• EXERCISE PROMPT
Set down the records that follow in full and without changes.

Excerpts from a dataset
One subsystem of KBase model GCF_000764535.1, a genome-scale metabolic model of Sphingomonas taxi: 3 reactions and 3 genes.
The model file names no subsystems; reactions are grouped by the subsystem or pathway that their identifiers have in BiGG, VMH, KEGG or MetaCyc.

- Sedoheptulose 1,7-bisphosphate ⇌ Glycerone-phosphate + D-Erythrose4-phosphate in the cytosol. Sedoheptulose 1,7-bisphosphate D-glyceraldehyde-3-phosphate-lyase (EC 4.1.2.-, 4.1.2.13), encoded by MC45_RS05085.
- D-fructose-6-phosphate + Glyceraldehyde3-phosphate ⇌ D-Xylulose5-phosphate + D-Erythrose4-phosphate in the cytosol. D-Fructose 6-phosphate:D-glyceraldehyde-3-phosphate glycolaldehyde transferase (EC 2.2.1.1), encoded by MC45_RS05780.
- Phosphate + D-fructose-6-phosphate → H2O + Acetylphosphate + D-Erythrose4-phosphate in the cytosol. D-fructose-6-phosphate D-erythrose-4-phosphate-lyase (adding phosphate; acetyl-phosphate-forming) (EC 4.1.2.22), encoded by MC45_RS00090.

Subsystem: Carbon fixation in photosynthetic organisms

• WRITTEN REPLY
One subsystem of KBase model GCF_000764535.1, a genome-scale metabolic model of Sphingomonas taxi: 3 reactions and 3 genes.
The model file names no subsystems; reactions are grouped by the subsystem or pathway that their identifiers have in BiGG, VMH, KEGG or MetaCyc.

- Sedoheptulose 1,7-bisphosphate ⇌ Glycerone-phosphate + D-Erythrose4-phosphate in the cytosol. Sedoheptulose 1,7-bisphosphate D-glyceraldehyde-3-phosphate-lyase (EC 4.1.2.-, 4.1.2.13), encoded by MC45_RS05085.
- D-fructose-6-phosphate + Glyceraldehyde3-phosphate ⇌ D-Xylulose5-phosphate + D-Erythrose4-phosphate in the cytosol. D-Fructose 6-phosphate:D-glyceraldehyde-3-phosphate glycolaldehyde transferase (EC 2.2.1.1), encoded by MC45_RS05780.
- Phosphate + D-fructose-6-phosphate → H2O + Acetylphosphate + D-Erythrose4-phosphate in the cytosol. D-fructose-6-phosphate D-erythrose-4-phosphate-lyase (adding phosphate; acetyl-phosphate-forming) (EC 4.1.2.22), encoded by MC45_RS00090.

Subsystem: Carbon fixation in photosynthetic organisms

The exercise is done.